[Opening GIVEN DATA section]

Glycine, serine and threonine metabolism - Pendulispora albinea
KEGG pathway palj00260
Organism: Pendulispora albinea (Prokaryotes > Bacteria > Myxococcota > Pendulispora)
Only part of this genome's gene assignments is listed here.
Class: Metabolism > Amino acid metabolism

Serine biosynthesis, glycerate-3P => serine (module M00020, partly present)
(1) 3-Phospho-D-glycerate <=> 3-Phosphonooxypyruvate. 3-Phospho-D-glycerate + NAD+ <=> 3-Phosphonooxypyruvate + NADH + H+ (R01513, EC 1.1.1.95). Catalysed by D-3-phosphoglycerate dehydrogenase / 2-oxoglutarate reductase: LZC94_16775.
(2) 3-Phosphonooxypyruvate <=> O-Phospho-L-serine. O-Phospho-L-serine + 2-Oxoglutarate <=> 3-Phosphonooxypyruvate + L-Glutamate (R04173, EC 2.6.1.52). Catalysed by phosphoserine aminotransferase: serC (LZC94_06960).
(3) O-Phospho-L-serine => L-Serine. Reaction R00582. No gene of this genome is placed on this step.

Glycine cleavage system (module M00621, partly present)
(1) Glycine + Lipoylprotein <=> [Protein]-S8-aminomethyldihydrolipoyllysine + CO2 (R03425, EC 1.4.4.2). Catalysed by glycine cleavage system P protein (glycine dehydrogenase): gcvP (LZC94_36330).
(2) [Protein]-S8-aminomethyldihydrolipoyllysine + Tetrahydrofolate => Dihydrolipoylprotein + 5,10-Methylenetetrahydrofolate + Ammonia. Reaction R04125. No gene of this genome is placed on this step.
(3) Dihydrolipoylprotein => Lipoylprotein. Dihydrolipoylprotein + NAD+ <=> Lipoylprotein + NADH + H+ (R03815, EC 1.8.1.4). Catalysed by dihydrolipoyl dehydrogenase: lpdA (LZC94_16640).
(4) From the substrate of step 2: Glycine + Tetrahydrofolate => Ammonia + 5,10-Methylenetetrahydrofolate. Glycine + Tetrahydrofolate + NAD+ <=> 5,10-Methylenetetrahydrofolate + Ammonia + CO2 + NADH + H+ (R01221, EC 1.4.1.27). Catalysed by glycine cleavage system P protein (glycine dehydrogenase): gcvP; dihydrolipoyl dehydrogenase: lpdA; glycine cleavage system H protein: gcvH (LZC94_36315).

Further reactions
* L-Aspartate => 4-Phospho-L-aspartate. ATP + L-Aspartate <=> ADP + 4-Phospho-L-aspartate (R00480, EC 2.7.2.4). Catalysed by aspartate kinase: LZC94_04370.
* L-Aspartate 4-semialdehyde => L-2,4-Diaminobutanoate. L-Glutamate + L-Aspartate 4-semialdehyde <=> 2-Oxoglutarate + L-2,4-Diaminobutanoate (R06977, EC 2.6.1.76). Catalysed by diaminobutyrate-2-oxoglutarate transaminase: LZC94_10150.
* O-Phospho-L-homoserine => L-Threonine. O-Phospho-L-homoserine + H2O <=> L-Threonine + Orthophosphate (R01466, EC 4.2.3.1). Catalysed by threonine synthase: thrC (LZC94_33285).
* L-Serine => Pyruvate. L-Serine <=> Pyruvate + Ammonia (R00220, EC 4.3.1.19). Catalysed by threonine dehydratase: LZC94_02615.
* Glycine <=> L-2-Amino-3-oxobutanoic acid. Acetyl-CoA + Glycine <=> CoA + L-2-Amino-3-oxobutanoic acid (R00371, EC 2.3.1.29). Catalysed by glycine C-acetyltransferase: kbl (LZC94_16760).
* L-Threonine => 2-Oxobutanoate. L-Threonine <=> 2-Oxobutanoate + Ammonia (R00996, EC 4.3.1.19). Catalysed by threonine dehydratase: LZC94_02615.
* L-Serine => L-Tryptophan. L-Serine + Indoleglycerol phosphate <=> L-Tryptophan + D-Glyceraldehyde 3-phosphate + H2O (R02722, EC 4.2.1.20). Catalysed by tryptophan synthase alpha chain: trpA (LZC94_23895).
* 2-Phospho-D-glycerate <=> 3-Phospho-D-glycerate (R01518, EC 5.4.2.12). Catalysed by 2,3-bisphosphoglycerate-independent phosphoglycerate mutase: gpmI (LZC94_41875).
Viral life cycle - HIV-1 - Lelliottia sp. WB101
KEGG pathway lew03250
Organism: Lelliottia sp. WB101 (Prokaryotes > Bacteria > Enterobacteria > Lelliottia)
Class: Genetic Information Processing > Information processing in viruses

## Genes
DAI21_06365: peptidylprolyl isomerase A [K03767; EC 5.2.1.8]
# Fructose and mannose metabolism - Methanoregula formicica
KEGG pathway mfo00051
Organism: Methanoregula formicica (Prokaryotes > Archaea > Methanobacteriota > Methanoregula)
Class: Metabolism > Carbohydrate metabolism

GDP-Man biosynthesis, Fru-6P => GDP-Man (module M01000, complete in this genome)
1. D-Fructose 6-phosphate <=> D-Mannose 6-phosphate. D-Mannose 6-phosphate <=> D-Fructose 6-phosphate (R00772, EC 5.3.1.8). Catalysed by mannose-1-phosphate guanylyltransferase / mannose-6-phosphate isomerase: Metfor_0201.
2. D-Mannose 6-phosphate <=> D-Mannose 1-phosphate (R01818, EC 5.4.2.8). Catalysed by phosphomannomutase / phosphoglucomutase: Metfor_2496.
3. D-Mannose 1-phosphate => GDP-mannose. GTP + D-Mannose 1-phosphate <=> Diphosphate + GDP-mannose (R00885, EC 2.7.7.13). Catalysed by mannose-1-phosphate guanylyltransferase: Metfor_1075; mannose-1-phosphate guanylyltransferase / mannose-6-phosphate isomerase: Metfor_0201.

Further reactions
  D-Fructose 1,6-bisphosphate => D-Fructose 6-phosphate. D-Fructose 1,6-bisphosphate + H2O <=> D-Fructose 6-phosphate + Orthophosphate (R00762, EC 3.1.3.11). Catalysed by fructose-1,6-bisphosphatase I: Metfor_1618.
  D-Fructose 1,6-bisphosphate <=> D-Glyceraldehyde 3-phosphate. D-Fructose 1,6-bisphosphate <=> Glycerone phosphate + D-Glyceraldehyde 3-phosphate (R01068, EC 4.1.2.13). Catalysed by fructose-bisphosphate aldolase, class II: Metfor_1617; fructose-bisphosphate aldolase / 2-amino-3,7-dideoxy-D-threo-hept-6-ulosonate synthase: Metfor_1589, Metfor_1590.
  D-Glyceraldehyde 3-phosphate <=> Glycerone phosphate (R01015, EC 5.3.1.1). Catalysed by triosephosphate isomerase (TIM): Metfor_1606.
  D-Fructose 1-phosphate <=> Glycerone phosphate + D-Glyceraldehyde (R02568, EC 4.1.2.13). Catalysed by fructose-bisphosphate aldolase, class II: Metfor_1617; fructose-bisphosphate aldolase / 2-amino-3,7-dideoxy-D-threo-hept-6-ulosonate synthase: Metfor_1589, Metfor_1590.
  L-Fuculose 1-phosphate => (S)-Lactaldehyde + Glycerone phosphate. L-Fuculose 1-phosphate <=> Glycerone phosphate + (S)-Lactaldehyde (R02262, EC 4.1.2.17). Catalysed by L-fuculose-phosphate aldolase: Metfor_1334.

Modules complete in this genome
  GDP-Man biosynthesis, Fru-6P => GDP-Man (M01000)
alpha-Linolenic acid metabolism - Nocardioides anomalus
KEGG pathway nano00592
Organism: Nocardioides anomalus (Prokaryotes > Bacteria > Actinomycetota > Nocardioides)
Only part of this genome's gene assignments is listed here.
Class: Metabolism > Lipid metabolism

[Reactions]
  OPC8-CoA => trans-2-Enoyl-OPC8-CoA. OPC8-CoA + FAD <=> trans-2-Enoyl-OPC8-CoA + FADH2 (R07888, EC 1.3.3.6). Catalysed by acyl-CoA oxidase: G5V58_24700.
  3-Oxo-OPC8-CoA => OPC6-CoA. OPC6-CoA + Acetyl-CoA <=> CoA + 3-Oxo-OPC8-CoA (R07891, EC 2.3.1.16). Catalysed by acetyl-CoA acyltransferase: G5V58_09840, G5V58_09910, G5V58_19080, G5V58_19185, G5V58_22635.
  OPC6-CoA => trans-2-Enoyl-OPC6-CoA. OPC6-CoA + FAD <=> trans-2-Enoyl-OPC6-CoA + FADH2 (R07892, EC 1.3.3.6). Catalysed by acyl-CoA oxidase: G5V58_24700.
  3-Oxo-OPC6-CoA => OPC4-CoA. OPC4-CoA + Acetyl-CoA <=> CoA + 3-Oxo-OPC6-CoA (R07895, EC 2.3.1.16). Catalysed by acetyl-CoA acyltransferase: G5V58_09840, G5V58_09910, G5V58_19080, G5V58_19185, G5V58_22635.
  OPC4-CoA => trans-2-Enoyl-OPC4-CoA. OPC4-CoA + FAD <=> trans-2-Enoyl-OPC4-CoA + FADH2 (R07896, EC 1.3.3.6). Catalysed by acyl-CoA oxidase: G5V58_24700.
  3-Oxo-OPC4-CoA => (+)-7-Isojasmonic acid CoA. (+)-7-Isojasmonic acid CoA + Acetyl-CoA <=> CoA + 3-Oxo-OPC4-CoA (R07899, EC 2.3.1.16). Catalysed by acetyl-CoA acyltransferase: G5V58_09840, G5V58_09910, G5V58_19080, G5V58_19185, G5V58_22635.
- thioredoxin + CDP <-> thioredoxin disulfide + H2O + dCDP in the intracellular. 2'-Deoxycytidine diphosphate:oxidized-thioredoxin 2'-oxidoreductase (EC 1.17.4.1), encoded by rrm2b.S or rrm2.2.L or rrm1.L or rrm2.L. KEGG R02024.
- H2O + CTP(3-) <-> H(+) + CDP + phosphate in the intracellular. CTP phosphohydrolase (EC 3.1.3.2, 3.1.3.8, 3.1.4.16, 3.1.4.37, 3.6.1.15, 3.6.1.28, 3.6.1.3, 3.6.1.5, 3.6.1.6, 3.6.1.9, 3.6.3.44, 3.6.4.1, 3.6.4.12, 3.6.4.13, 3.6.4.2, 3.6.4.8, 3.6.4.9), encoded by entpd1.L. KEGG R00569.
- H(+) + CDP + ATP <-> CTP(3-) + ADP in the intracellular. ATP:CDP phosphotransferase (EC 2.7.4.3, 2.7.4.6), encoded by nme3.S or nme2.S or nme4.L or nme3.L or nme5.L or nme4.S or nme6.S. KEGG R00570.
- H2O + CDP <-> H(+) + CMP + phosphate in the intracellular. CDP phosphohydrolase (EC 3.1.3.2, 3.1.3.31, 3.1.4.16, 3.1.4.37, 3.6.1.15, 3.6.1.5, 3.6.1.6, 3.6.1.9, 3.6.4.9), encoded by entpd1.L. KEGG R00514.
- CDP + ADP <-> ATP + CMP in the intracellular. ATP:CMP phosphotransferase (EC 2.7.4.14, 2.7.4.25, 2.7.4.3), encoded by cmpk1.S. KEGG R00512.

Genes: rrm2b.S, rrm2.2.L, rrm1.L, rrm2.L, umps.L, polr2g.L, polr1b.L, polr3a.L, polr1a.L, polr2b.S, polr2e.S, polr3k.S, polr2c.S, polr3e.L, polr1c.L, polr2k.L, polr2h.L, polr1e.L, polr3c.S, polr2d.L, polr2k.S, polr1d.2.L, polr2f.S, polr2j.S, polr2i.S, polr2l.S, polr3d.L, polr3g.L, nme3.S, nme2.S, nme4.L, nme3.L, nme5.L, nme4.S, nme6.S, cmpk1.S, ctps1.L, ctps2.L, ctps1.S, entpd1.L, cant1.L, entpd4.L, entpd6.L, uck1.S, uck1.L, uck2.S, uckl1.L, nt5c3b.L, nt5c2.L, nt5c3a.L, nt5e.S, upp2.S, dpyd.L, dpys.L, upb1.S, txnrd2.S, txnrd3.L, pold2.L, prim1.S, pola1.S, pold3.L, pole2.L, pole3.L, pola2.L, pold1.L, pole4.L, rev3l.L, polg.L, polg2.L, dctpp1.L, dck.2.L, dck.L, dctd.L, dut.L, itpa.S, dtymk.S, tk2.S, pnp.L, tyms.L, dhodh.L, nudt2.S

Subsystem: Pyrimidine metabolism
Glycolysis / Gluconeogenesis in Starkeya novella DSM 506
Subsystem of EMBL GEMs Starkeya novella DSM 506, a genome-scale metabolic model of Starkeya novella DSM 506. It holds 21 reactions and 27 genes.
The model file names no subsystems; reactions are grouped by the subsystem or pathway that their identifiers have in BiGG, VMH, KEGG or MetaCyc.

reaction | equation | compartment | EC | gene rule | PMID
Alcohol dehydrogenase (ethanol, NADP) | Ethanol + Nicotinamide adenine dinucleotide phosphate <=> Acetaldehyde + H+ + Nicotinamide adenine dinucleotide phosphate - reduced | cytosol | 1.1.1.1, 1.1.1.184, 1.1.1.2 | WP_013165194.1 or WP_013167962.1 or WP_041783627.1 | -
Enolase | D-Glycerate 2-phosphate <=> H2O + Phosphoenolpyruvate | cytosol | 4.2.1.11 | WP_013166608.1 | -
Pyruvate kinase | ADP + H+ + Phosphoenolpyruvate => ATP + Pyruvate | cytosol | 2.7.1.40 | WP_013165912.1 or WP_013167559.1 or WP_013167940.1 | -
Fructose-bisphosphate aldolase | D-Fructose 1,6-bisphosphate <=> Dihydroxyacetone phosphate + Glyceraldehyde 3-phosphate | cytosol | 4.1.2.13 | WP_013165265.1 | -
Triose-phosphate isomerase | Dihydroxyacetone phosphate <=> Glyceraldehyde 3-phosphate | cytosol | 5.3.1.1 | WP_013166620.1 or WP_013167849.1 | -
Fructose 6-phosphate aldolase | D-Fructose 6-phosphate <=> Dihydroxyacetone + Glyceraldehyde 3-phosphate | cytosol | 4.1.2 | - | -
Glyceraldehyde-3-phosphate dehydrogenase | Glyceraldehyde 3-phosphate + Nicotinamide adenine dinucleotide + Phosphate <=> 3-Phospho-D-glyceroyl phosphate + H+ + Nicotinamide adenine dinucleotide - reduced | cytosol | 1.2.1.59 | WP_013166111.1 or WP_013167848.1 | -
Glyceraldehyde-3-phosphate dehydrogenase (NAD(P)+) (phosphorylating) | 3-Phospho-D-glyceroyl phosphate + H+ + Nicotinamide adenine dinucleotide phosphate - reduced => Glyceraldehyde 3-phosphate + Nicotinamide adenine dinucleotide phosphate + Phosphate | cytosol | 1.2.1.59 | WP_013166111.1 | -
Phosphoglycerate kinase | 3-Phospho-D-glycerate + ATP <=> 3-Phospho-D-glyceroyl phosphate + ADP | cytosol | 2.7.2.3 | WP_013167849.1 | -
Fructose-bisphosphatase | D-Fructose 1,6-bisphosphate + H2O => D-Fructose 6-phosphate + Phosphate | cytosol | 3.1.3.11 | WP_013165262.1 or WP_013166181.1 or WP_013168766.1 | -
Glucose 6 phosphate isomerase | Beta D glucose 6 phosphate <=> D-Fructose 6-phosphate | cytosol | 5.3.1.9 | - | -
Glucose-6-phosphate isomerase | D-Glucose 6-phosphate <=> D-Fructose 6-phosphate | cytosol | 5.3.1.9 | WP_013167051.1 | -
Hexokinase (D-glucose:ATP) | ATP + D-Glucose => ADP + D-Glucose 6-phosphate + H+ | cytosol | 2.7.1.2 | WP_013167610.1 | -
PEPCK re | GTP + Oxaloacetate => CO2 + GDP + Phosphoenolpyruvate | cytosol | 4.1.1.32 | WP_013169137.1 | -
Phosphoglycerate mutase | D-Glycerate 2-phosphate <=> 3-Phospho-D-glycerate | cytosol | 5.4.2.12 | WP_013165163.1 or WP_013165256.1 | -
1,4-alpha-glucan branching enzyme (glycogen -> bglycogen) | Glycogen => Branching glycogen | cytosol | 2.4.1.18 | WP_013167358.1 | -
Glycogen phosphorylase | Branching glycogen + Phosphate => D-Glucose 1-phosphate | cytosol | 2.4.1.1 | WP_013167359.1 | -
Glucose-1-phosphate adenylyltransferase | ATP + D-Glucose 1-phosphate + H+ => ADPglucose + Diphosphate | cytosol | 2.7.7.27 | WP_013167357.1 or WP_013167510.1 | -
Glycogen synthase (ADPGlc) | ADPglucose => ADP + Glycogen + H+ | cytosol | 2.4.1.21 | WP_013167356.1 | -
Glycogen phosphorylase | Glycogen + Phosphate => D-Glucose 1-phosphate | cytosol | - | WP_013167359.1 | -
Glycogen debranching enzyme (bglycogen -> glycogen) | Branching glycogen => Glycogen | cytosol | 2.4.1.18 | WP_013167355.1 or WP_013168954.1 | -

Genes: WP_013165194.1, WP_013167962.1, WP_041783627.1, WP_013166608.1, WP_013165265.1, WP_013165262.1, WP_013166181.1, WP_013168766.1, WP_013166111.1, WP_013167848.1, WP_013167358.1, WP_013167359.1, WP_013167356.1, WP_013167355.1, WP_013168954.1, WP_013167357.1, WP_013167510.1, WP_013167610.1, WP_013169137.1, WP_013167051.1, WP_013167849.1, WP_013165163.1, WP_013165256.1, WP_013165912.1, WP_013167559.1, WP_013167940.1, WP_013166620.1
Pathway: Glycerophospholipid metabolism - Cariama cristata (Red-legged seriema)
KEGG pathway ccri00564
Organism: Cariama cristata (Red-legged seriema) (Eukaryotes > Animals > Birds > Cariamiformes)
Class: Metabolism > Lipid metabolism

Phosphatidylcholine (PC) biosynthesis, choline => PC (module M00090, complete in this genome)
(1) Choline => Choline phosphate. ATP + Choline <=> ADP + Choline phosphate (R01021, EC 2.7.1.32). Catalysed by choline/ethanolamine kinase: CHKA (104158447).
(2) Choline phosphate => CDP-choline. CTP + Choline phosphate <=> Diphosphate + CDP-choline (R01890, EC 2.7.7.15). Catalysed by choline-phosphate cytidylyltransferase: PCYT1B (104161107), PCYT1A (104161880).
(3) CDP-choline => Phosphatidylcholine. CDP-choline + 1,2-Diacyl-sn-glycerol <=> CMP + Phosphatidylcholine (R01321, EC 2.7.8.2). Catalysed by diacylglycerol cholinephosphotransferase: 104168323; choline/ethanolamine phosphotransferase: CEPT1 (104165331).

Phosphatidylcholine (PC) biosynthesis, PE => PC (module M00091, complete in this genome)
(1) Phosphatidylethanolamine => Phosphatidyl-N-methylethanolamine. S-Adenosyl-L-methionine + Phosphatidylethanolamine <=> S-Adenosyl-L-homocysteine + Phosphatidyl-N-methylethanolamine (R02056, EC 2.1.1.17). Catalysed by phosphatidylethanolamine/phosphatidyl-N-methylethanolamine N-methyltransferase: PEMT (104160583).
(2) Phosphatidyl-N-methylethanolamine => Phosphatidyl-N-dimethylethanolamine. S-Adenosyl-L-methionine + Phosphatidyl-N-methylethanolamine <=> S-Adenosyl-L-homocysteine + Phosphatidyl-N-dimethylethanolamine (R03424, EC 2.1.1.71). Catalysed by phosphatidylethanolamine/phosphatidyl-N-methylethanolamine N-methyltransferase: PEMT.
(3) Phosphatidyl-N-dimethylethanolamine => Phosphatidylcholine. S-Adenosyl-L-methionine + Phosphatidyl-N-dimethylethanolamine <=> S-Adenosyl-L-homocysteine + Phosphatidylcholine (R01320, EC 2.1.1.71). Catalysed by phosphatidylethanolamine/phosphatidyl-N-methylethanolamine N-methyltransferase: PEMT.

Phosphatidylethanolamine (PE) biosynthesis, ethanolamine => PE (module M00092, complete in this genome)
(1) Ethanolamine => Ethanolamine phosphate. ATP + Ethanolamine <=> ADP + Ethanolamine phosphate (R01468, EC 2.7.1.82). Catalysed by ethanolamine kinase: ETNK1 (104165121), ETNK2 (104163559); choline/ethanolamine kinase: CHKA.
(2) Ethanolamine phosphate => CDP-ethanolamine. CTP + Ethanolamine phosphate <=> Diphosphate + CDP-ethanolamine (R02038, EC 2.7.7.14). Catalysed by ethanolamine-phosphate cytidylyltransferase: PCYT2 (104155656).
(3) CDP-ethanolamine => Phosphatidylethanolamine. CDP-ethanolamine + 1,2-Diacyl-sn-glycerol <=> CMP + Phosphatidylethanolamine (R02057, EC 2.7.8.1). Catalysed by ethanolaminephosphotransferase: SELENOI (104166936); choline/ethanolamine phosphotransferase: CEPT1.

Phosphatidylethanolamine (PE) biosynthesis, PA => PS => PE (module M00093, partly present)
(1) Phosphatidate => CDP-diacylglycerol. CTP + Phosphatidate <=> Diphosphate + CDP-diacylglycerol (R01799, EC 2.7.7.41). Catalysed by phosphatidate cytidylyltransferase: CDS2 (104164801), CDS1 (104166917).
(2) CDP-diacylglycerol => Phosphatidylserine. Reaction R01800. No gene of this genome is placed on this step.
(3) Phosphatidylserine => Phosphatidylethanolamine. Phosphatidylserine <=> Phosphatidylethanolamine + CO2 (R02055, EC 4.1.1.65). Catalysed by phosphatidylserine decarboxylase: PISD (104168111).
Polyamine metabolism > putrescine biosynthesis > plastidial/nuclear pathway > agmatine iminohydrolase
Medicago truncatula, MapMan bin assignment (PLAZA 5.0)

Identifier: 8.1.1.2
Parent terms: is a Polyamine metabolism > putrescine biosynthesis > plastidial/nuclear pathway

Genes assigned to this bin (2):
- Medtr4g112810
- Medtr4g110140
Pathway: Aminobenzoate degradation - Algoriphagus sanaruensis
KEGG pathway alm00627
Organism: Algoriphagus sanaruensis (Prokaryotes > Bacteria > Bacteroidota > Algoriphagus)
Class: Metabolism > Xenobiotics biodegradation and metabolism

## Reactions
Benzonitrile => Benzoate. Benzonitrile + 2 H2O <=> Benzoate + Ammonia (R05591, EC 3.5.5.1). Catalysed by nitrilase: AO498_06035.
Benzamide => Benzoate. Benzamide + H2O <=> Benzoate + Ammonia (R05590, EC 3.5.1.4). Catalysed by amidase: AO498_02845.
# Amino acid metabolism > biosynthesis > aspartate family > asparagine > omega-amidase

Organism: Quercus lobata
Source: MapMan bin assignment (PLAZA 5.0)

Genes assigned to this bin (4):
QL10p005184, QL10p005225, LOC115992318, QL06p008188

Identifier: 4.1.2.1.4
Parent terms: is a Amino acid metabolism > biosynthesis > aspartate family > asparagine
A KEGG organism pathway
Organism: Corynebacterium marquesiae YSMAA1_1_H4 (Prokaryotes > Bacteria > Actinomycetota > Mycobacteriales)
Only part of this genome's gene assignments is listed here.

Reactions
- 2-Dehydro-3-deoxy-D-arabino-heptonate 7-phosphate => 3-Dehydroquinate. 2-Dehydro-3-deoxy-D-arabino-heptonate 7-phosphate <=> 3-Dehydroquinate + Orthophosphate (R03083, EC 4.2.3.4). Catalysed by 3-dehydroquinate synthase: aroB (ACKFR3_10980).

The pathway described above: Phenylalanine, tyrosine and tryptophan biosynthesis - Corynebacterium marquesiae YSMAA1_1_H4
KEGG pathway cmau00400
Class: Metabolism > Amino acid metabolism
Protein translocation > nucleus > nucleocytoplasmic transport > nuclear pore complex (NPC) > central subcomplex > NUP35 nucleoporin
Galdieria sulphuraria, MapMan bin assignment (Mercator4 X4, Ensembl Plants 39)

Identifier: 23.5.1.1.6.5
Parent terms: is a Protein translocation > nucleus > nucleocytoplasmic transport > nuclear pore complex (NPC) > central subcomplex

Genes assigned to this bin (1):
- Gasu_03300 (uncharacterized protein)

[Closing GIVEN DATA section]

» **WORK INSTRUCTION**
Going down from the first line of the entries above, restate each line word for word until the line holding "(2) [Protein]-S8-aminomethyldihydrolipoyllysine +" is done.

» **EXPECTED OUTPUT**
Glycine, serine and threonine metabolism - Pendulispora albinea
KEGG pathway palj00260
Organism: Pendulispora albinea (Prokaryotes > Bacteria > Myxococcota > Pendulispora)
Only part of this genome's gene assignments is listed here.
Class: Metabolism > Amino acid metabolism

Serine biosynthesis, glycerate-3P => serine (module M00020, partly present)
(1) 3-Phospho-D-glycerate <=> 3-Phosphonooxypyruvate. 3-Phospho-D-glycerate + NAD+ <=> 3-Phosphonooxypyruvate + NADH + H+ (R01513, EC 1.1.1.95). Catalysed by D-3-phosphoglycerate dehydrogenase / 2-oxoglutarate reductase: LZC94_16775.
(2) 3-Phosphonooxypyruvate <=> O-Phospho-L-serine. O-Phospho-L-serine + 2-Oxoglutarate <=> 3-Phosphonooxypyruvate + L-Glutamate (R04173, EC 2.6.1.52). Catalysed by phosphoserine aminotransferase: serC (LZC94_06960).
(3) O-Phospho-L-serine => L-Serine. Reaction R00582. No gene of this genome is placed on this step.

Glycine cleavage system (module M00621, partly present)
(1) Glycine + Lipoylprotein <=> [Protein]-S8-aminomethyldihydrolipoyllysine + CO2 (R03425, EC 1.4.4.2). Catalysed by glycine cleavage system P protein (glycine dehydrogenase): gcvP (LZC94_36330).
(2) [Protein]-S8-aminomethyldihydrolipoyllysine + Tetrahydrofolate => Dihydrolipoylprotein + 5,10-Methylenetetrahydrofolate + Ammonia. Reaction R04125. No gene of this genome is placed on this step.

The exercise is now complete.